Required action: The lines to copy are those in the records below that hold the word "youngae".

Input data:
====================

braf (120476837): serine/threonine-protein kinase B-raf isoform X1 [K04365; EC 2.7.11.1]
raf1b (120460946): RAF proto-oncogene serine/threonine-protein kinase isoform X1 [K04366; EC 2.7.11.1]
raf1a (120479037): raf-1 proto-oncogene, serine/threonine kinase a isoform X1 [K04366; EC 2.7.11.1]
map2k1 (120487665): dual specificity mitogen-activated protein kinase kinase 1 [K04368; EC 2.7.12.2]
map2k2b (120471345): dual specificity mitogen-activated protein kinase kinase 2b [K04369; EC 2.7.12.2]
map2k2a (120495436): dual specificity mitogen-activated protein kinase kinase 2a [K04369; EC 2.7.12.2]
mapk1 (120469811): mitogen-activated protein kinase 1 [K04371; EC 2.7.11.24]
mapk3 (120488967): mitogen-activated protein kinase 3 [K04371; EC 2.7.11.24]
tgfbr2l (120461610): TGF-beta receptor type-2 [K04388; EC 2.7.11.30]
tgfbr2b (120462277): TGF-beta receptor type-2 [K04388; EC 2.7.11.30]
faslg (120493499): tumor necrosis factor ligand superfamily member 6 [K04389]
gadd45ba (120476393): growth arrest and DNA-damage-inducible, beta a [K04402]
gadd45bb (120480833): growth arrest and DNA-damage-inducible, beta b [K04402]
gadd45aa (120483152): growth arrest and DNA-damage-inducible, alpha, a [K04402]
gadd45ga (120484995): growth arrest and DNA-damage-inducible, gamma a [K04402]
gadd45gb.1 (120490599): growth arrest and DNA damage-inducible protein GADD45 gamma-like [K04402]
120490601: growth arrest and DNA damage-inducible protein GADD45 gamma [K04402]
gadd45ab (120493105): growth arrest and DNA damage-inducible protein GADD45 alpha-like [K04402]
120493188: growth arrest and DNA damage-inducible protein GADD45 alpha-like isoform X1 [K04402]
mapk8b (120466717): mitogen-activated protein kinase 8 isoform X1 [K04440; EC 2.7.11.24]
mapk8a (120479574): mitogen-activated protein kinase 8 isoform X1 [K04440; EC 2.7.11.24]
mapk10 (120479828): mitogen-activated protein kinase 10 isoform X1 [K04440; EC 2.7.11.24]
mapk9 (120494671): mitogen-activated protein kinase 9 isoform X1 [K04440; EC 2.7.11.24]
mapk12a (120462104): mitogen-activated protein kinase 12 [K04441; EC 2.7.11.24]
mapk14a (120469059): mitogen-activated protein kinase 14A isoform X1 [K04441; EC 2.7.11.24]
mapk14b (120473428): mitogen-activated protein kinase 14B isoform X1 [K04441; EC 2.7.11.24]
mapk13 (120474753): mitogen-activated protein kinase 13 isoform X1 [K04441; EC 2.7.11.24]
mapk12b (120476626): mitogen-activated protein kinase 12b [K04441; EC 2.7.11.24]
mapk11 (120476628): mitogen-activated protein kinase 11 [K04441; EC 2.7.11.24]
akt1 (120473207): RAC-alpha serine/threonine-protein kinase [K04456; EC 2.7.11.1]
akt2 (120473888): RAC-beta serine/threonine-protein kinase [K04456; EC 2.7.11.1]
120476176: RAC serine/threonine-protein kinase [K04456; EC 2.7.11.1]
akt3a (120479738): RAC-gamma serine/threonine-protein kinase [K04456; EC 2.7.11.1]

====================

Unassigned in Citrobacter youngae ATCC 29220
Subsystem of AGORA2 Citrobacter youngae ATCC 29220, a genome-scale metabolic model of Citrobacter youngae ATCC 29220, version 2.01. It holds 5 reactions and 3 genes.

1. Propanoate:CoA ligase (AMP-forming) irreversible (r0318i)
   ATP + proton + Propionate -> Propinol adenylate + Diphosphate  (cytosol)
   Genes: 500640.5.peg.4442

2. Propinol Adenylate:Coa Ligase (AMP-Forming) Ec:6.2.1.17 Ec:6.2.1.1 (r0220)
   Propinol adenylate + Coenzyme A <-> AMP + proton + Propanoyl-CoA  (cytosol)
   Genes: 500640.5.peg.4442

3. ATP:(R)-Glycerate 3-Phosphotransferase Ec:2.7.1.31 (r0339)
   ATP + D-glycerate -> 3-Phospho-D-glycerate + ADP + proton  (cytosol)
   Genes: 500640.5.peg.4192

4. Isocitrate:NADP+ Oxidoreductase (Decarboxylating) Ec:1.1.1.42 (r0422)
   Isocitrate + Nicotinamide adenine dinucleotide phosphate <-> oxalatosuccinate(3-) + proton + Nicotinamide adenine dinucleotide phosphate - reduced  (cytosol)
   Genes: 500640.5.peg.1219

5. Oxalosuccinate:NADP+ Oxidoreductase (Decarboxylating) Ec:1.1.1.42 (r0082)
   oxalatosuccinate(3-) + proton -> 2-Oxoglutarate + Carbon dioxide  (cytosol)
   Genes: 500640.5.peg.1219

====================

Output below:
Unassigned in Citrobacter youngae ATCC 29220
Subsystem of AGORA2 Citrobacter youngae ATCC 29220, a genome-scale metabolic model of Citrobacter youngae ATCC 29220, version 2.01. It holds 5 reactions and 3 genes.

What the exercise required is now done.